§ **Exercise instructions**: Filter the listing below, keeping every line that holds "envelope".

§ **Exercise inputs**:
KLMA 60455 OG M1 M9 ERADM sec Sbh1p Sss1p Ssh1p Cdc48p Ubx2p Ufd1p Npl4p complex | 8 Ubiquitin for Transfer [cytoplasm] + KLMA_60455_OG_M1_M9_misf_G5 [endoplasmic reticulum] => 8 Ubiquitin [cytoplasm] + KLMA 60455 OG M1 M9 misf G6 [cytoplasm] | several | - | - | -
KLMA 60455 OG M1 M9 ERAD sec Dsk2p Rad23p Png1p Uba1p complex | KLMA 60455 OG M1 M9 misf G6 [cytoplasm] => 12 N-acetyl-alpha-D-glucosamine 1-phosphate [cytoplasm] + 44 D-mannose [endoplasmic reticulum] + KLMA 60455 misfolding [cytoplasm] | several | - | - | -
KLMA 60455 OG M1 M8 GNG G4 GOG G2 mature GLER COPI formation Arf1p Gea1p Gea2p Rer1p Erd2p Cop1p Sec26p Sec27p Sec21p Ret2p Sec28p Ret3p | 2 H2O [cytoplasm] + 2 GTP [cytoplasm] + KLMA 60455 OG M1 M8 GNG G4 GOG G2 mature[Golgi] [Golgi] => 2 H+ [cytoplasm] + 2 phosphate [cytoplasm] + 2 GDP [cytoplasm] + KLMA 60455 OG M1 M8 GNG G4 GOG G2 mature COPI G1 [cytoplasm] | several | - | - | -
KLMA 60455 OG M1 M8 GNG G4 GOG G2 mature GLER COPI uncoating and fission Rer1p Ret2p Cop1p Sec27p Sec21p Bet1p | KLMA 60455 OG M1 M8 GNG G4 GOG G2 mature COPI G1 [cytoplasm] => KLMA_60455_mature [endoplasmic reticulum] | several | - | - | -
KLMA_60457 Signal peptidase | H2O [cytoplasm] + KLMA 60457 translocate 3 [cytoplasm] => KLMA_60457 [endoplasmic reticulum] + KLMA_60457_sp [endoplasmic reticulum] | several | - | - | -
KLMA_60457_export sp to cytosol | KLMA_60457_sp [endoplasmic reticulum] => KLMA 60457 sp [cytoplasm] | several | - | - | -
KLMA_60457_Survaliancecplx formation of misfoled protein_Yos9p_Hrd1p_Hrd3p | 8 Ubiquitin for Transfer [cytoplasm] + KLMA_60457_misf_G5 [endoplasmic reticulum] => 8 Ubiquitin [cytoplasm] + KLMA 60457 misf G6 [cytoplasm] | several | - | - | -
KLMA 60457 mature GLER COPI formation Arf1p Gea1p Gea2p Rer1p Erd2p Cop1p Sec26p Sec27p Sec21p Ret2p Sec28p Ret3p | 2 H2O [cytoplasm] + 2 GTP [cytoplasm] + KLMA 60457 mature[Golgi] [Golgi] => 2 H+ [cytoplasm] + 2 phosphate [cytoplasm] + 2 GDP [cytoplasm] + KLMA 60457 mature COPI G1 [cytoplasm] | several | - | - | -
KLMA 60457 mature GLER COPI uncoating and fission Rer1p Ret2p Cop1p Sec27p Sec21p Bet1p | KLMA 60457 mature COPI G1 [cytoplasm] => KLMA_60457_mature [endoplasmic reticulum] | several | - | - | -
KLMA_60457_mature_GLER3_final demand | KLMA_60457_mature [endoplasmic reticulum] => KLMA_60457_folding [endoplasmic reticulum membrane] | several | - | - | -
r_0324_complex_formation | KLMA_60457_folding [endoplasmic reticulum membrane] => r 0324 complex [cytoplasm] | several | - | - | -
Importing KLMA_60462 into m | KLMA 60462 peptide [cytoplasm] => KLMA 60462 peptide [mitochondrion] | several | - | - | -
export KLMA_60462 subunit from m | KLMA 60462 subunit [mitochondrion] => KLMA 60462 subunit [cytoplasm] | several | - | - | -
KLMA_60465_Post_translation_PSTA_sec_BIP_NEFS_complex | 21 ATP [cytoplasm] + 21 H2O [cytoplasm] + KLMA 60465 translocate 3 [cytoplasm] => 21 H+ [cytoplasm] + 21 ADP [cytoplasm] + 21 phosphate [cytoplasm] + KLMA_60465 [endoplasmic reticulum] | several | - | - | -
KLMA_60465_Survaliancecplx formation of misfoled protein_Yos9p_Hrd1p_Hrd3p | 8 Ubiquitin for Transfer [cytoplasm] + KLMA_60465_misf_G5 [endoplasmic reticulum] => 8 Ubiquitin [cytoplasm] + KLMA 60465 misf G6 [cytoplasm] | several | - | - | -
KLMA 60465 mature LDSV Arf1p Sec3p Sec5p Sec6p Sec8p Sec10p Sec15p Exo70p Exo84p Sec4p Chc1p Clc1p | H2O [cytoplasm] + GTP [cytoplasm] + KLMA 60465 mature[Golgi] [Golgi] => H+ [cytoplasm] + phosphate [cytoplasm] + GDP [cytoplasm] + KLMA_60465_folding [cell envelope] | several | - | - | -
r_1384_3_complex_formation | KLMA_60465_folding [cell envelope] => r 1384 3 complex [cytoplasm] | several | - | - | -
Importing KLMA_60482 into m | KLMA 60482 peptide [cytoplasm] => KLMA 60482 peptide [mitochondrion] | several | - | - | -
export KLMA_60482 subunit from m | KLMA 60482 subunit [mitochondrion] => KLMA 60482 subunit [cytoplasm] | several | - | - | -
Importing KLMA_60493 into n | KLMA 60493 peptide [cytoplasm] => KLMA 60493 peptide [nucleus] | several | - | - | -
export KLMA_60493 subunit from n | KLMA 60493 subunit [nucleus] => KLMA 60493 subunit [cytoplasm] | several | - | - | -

§ **Answer for this exercise**:
KLMA 60465 mature LDSV Arf1p Sec3p Sec5p Sec6p Sec8p Sec10p Sec15p Exo70p Exo84p Sec4p Chc1p Clc1p | H2O [cytoplasm] + GTP [cytoplasm] + KLMA 60465 mature[Golgi] [Golgi] => H+ [cytoplasm] + phosphate [cytoplasm] + GDP [cytoplasm] + KLMA_60465_folding [cell envelope] | several | - | - | -
r_1384_3_complex_formation | KLMA_60465_folding [cell envelope] => r 1384 3 complex [cytoplasm] | several | - | - | -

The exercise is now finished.